> **Instructions to follow**:
Your job is to set down the stretch of entries that opens with the line containing "<=> Adenine. Adenosine" and closes with the line containing "GTP => dGTP.". Keep both end lines, copy each exactly, and add nothing.

----------

[Further reactions]
* AMP => Adenine. AMP + H2O <=> Adenine + D-Ribose 5-phosphate (R00182, EC 3.2.2.4). Catalysed by AMP nucleosidase: IY59_10410; pyrimidine/purine-5'-nucleotide nucleosidase: IY59_14890.
* Adenine <=> AMP. AMP + Diphosphate <=> Adenine + 5-Phospho-alpha-D-ribose 1-diphosphate (R00190, EC 2.4.2.7). Catalysed by adenine phosphoribosyltransferase: IY59_02415.
* Hypoxanthine => IMP. IMP + Diphosphate <=> Hypoxanthine + 5-Phospho-alpha-D-ribose 1-diphosphate (R01132, EC 2.4.2.8). Catalysed by hypoxanthine phosphoribosyltransferase: IY59_00895.
* GMP => IMP. IMP + Ammonia + NADP+ <=> GMP + NADPH + H+ (R01134, EC 1.7.1.7). Catalysed by GMP reductase: IY59_00740.
* dGTP => Deoxyguanosine. dGTP + H2O <=> Deoxyguanosine + Triphosphate (R01856, EC 3.1.5.1). Catalysed by dGTPase: IY59_01085.
* dGMP => Deoxyguanosine. dGMP + H2O <=> Deoxyguanosine + Orthophosphate (R01968, EC 3.1.3.5, 3.1.3.89). Catalysed by 5'-nucleotidase: IY59_03375; 5'/3'-nucleotidase: surE; 5'-deoxynucleotidase: IY59_12030.
* Deoxyguanosine <=> Guanine. Deoxyguanosine + Orthophosphate <=> Guanine + 2-Deoxy-D-ribose 1-phosphate (R01969, EC 2.4.2.1). Catalysed by purine-nucleoside phosphorylase: IY59_12525; purine-nucleoside phosphorylase: deoD.
* Guanine => GMP. GMP + Diphosphate <=> Guanine + 5-Phospho-alpha-D-ribose 1-diphosphate (R01229, EC 2.4.2.22, 2.4.2.8). Catalysed by hypoxanthine phosphoribosyltransferase: IY59_00895; xanthine phosphoribosyltransferase: IY59_01560.
* dGMP <=> dGDP. ATP + dGMP <=> ADP + dGDP (R02090, EC 2.7.4.8). Catalysed by guanylate kinase: gmk.
* CMP => Cytosine. CMP + H2O <=> Cytosine + D-Ribose 5-phosphate (R00510, EC 3.2.2.10). Catalysed by pyrimidine/purine-5'-nucleotide nucleosidase: IY59_14890.
* Cytosine => Uracil. Cytosine + H2O <=> Uracil + Ammonia (R00974, EC 3.5.4.1). Catalysed by cytosine/creatinine deaminase: IY59_16750.
* Uracil => UMP. UMP + Diphosphate <=> Uracil + 5-Phospho-alpha-D-ribose 1-diphosphate (R00966, EC 2.4.2.9). Catalysed by uracil phosphoribosyltransferase: upp (IY59_12915).
* UMP => Uridine. UMP + H2O <=> Uridine + Orthophosphate (R00963, EC 3.1.3.5, 3.1.3.-). Catalysed by 5'-nucleotidase: IY59_03375; 5'/3'-nucleotidase: surE; pyrimidine 5'-nucleotidase: IY59_22900.
* Uridine => UMP. ATP + Uridine <=> ADP + UMP (R00964, EC 2.7.1.48). Catalysed by uridine kinase: IY59_11000.
* UMP => Uracil. UMP + H2O <=> Uracil + D-Ribose 5-phosphate (R12955, EC 3.2.2.10). Catalysed by pyrimidine/purine-5'-nucleotide nucleosidase: IY59_14890.
* Uridine => UMP. GTP + Uridine <=> GDP + UMP (R00968, EC 2.7.1.48). Catalysed by uridine kinase: IY59_11000.
* Uridine => Uracil. Uridine + H2O <=> Uracil + D-Ribose (R01080, EC 3.2.2.3, 3.2.2.8). Catalysed by pyrimidine-specific ribonucleoside hydrolase: rihA (IY59_03275); non-specific riboncleoside hydrolase: IY59_00270.
* Uridine <=> Uracil. Uridine + Orthophosphate <=> Uracil + alpha-D-Ribose 1-phosphate (R01876, EC 2.4.2.2, 2.4.2.3). Catalysed by uridine phosphorylase: IY59_19925; purine/pyrimidine-nucleoside phosphorylase: IY59_01950.
* CMP => Cytidine. CMP + H2O <=> Cytidine + Orthophosphate (R00511, EC 3.1.3.5, 3.1.3.-). Catalysed by 5'-nucleotidase: IY59_03375; 5'/3'-nucleotidase: surE; pyrimidine 5'-nucleotidase: IY59_22900.
* Cytidine => CMP. ATP + Cytidine <=> ADP + CMP (R00513, EC 2.7.1.48). Catalysed by uridine kinase: IY59_11000.
* CMP <=> CDP. ATP + CMP <=> ADP + CDP (R00512, EC 2.7.4.25). Catalysed by CMP/dCMP kinase: cmk (IY59_04660).
* Cytidine => CMP. GTP + Cytidine <=> GDP + CMP (R00517, EC 2.7.1.48). Catalysed by uridine kinase: IY59_11000.
* Cytidine => Uridine. Cytidine + H2O <=> Uridine + Ammonia (R01878, EC 3.5.4.5). Catalysed by cytidine deaminase: IY59_11305.
* Cytidine => Cytosine. Cytidine + H2O <=> Cytosine + D-Ribose (R02137, EC 3.2.2.8). Catalysed by pyrimidine-specific ribonucleoside hydrolase: rihA; non-specific riboncleoside hydrolase: IY59_00270.
* Cytidine <=> Cytosine. Cytidine + Orthophosphate <=> Cytosine + alpha-D-Ribose 1-phosphate (R02296, EC 2.4.2.2). Catalysed by purine/pyrimidine-nucleoside phosphorylase: IY59_01950.
* dCTP => dCMP. dCTP + H2O <=> dCMP + Diphosphate (R01668, EC 3.6.1.65). Catalysed by (d)CTP diphosphatase: IY59_09220.
* dUMP => dUDP. ATP + dUMP <=> ADP + dUDP (R02098, EC 2.7.4.9). Catalysed by dTMP kinase: IY59_09830.
* dUMP => Deoxyuridine. dUMP + H2O <=> Deoxyuridine + Orthophosphate (R02102, EC 3.1.3.5, 3.1.3.89, 3.1.3.-). Catalysed by 5'-nucleotidase: IY59_03375; 5'/3'-nucleotidase: surE; 5'-deoxynucleotidase: IY59_12030; pyrimidine 5'-nucleotidase: IY59_22900.
* Deoxyuridine => dUMP. ATP + Deoxyuridine <=> ADP + dUMP (R02099, EC 2.7.1.21). Catalysed by thymidine kinase: IY59_06785.
* dCMP => Deoxycytidine. dCMP + H2O <=> Deoxycytidine + Orthophosphate (R01664, EC 3.1.3.5, 3.1.3.89, 3.1.3.-). Catalysed by 5'-nucleotidase: IY59_03375; 5'/3'-nucleotidase: surE; 5'-deoxynucleotidase: IY59_12030; pyrimidine 5'-nucleotidase: IY59_22900.
* dCMP <=> dCDP. ATP + dCMP <=> ADP + dCDP (R01665, EC 2.7.4.25). Catalysed by CMP/dCMP kinase: cmk.
* Deoxycytidine => Deoxyuridine. Deoxycytidine + H2O <=> Deoxyuridine + Ammonia (R02485, EC 3.5.4.5). Catalysed by cytidine deaminase: IY59_11305.
* dCTP => dUTP. dCTP + H2O <=> dUTP + Ammonia (R02325, EC 3.5.4.13). Catalysed by dCTP deaminase: IY59_10995.
* dTMP => Thymidine. dTMP + H2O <=> Thymidine + Orthophosphate (R01569, EC 3.1.3.5, 3.1.3.89, 3.1.3.-). Catalysed by 5'-nucleotidase: IY59_03375; 5'/3'-nucleotidase: surE; 5'-deoxynucleotidase: IY59_12030; pyrimidine 5'-nucleotidase: IY59_22900.
* Thymidine => dTMP. ATP + Thymidine <=> ADP + dTMP (R01567, EC 2.7.1.21). Catalysed by thymidine kinase: IY59_06785.
* dTMP => Thymine. dTMP + H2O <=> Thymine + 2-Deoxy-D-ribose 1-phosphate (R12956, EC 3.2.2.10). Catalysed by pyrimidine/purine-5'-nucleotide nucleosidase: IY59_14890.
* Thymidine <=> Thymine. Thymidine + Orthophosphate <=> Thymine + 2-Deoxy-D-ribose 1-phosphate (R01570, EC 2.4.2.2, 2.4.2.4). Catalysed by thymidine phosphorylase: IY59_22945; purine/pyrimidine-nucleoside phosphorylase: IY59_01950.
* dTTP => dTMP. dTTP + H2O <=> dTMP + Diphosphate (R11323, EC 3.6.1.9, 3.6.1.-). Catalysed by nucleoside triphosphate diphosphatase: mazG (IY59_14790); nucleoside triphosphate pyrophosphatase: IY59_16940.
* Inosine <=> IMP. ATP + Inosine <=> ADP + IMP (R01131, EC 2.7.1.73). Catalysed by inosine kinase: IY59_02455.
* Adenosine <=> Adenine. Adenosine + Orthophosphate <=> Adenine + alpha-D-Ribose 1-phosphate (R01561, EC 2.4.2.1). Catalysed by purine-nucleoside phosphorylase: IY59_12525; purine-nucleoside phosphorylase: deoD; purine-nucleoside/S-methyl-5'-thioadenosine phosphorylase / adenosine deaminase: IY59_13465; purine/pyrimidine-nucleoside phosphorylase: IY59_01950.
* Xanthine => Xanthosine 5'-phosphate. Xanthosine 5'-phosphate + Diphosphate <=> Xanthine + 5-Phospho-alpha-D-ribose 1-diphosphate (R02142, EC 2.4.2.22, 2.4.2.8). Catalysed by hypoxanthine phosphoribosyltransferase: IY59_00895; xanthine phosphoribosyltransferase: IY59_01560.
* Xanthosine 5'-phosphate => Xanthosine. Xanthosine 5'-phosphate + H2O <=> Xanthosine + Orthophosphate (R02719, EC 3.1.3.5). Catalysed by 5'-nucleotidase: IY59_03375; 5'/3'-nucleotidase: surE.
* Xanthosine <=> Xanthine. Xanthosine + Orthophosphate <=> Xanthine + alpha-D-Ribose 1-phosphate (R02297, EC 2.4.2.1). Catalysed by purine-nucleoside phosphorylase: IY59_12525; purine-nucleoside phosphorylase: deoD; purine/pyrimidine-nucleoside phosphorylase: IY59_01950.
* ATP => AMP. ATP + H2O <=> AMP + Diphosphate (R00087, EC 3.6.1.9). Catalysed by nucleoside triphosphate diphosphatase: mazG.
* ATP => dATP. ATP + Formate <=> dATP + CO2 + H2O (R11634, EC 1.1.98.6). Catalysed by ribonucleoside-triphosphate reductase (formate): IY59_22245.
* GTP => GMP. GTP + H2O <=> GMP + Diphosphate (R00426, EC 3.6.1.9). Catalysed by nucleoside triphosphate diphosphatase: mazG.
* GTP => dGTP. GTP + Formate <=> dGTP + CO2 + H2O (R11633, EC 1.1.98.6). Catalysed by ribonucleoside-triphosphate reductase (formate): IY59_22245.
* UTP => UMP. UTP + H2O <=> UMP + Diphosphate (R00662, EC 3.6.1.9, 3.6.1.-). Catalysed by nucleoside triphosphate diphosphatase: mazG; nucleoside triphosphate pyrophosphatase: IY59_16940; UTP pyrophosphatase: IY59_16195.
* UTP => dUTP. UTP + Formate <=> dUTP + CO2 + H2O (R11635, EC 1.1.98.6). Catalysed by ribonucleoside-triphosphate reductase (formate): IY59_22245.
* CTP => CMP. CTP + H2O <=> CMP + Diphosphate (R00515, EC 3.6.1.65, 3.6.1.9, 3.6.1.-). Catalysed by nucleoside triphosphate diphosphatase: mazG; nucleoside triphosphate pyrophosphatase: IY59_16940; (d)CTP diphosphatase: IY59_09220.
* CTP => dCTP. CTP + Formate <=> dCTP + CO2 + H2O (R11636, EC 1.1.98.6). Catalysed by ribonucleoside-triphosphate reductase (formate): IY59_22245.
* Guanosine <=> GMP. ATP + Guanosine <=> ADP + GMP (R01228, EC 2.7.1.73). Catalysed by inosine kinase: IY59_02455.
* XTP => Xanthosine 5'-phosphate. XTP + H2O <=> Xanthosine 5'-phosphate + Diphosphate (R02720, EC 3.6.1.66). Catalysed by XTP/dITP diphosphohydrolase: IY59_15580.
* dIDP <=> dITP. ATP + dIDP <=> ADP + dITP (R03530, EC 2.7.4.6). Catalysed by nucleoside-diphosphate kinase: IY59_13050.
* dITP => 2'-Deoxyinosine 5'-phosphate. dITP + H2O <=> 2'-Deoxyinosine 5'-phosphate + Diphosphate (R03531, EC 3.6.1.66). Catalysed by XTP/dITP diphosphohydrolase: IY59_15580.
* 2'-Deoxyinosine 5'-phosphate => Deoxyinosine. 2'-Deoxyinosine 5'-phosphate + H2O <=> Deoxyinosine + Orthophosphate (R12958, EC 3.1.3.5, 3.1.3.89). Catalysed by 5'-nucleotidase: IY59_03375; 5'/3'-nucleotidase: surE; 5'-deoxynucleotidase: IY59_12030.
* Deoxyinosine <=> Hypoxanthine. Deoxyinosine + Orthophosphate <=> Hypoxanthine + 2-Deoxy-D-ribose 1-phosphate (R02748, EC 2.4.2.1). Catalysed by purine-nucleoside phosphorylase: IY59_12525; purine-nucleoside phosphorylase: deoD.
* XTP => XDP. XTP + H2O <=> XDP + Orthophosphate (R12589, EC 3.6.1.73). Catalysed by inosine/xanthosine triphosphatase: yjjX (IY59_23005).
* ITP => IDP. ITP + H2O <=> IDP + Orthophosphate (R00719, EC 3.6.1.73). Catalysed by inosine/xanthosine triphosphatase: yjjX.
* IDP <=> ITP. ATP + IDP <=> ADP + ITP (R00722, EC 2.7.4.6). Catalysed by nucleoside-diphosphate kinase: IY59_13050.
* dAMP <=> dADP. ATP + dAMP <=> ADP + dADP (R01547, EC 2.7.4.3). Catalysed by adenylate kinase: adk.
* dAMP => Deoxyadenosine. dAMP + H2O <=> Deoxyadenosine + Orthophosphate (R02088, EC 3.1.3.5, 3.1.3.89). Catalysed by 5'-nucleotidase: IY59_03375; 5'/3'-nucleotidase: surE; 5'-deoxynucleotidase: IY59_12030.
* Deoxyadenosine => Deoxyinosine. Deoxyadenosine + H2O <=> Deoxyinosine + Ammonia (R02556, EC 3.5.4.4). Catalysed by adenosine deaminase: IY59_08395.
* Deoxyadenosine <=> Adenine. Deoxyadenosine + Orthophosphate <=> Adenine + 2-Deoxy-D-ribose 1-phosphate (R02557, EC 2.4.2.1). Catalysed by purine-nucleoside phosphorylase: IY59_12525; purine-nucleoside phosphorylase: deoD.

----------

> **Expected output**:
* Adenosine <=> Adenine. Adenosine + Orthophosphate <=> Adenine + alpha-D-Ribose 1-phosphate (R01561, EC 2.4.2.1). Catalysed by purine-nucleoside phosphorylase: IY59_12525; purine-nucleoside phosphorylase: deoD; purine-nucleoside/S-methyl-5'-thioadenosine phosphorylase / adenosine deaminase: IY59_13465; purine/pyrimidine-nucleoside phosphorylase: IY59_01950.
* Xanthine => Xanthosine 5'-phosphate. Xanthosine 5'-phosphate + Diphosphate <=> Xanthine + 5-Phospho-alpha-D-ribose 1-diphosphate (R02142, EC 2.4.2.22, 2.4.2.8). Catalysed by hypoxanthine phosphoribosyltransferase: IY59_00895; xanthine phosphoribosyltransferase: IY59_01560.
* Xanthosine 5'-phosphate => Xanthosine. Xanthosine 5'-phosphate + H2O <=> Xanthosine + Orthophosphate (R02719, EC 3.1.3.5). Catalysed by 5'-nucleotidase: IY59_03375; 5'/3'-nucleotidase: surE.
* Xanthosine <=> Xanthine. Xanthosine + Orthophosphate <=> Xanthine + alpha-D-Ribose 1-phosphate (R02297, EC 2.4.2.1). Catalysed by purine-nucleoside phosphorylase: IY59_12525; purine-nucleoside phosphorylase: deoD; purine/pyrimidine-nucleoside phosphorylase: IY59_01950.
* ATP => AMP. ATP + H2O <=> AMP + Diphosphate (R00087, EC 3.6.1.9). Catalysed by nucleoside triphosphate diphosphatase: mazG.
* ATP => dATP. ATP + Formate <=> dATP + CO2 + H2O (R11634, EC 1.1.98.6). Catalysed by ribonucleoside-triphosphate reductase (formate): IY59_22245.
* GTP => GMP. GTP + H2O <=> GMP + Diphosphate (R00426, EC 3.6.1.9). Catalysed by nucleoside triphosphate diphosphatase: mazG.
* GTP => dGTP. GTP + Formate <=> dGTP + CO2 + H2O (R11633, EC 1.1.98.6). Catalysed by ribonucleoside-triphosphate reductase (formate): IY59_22245.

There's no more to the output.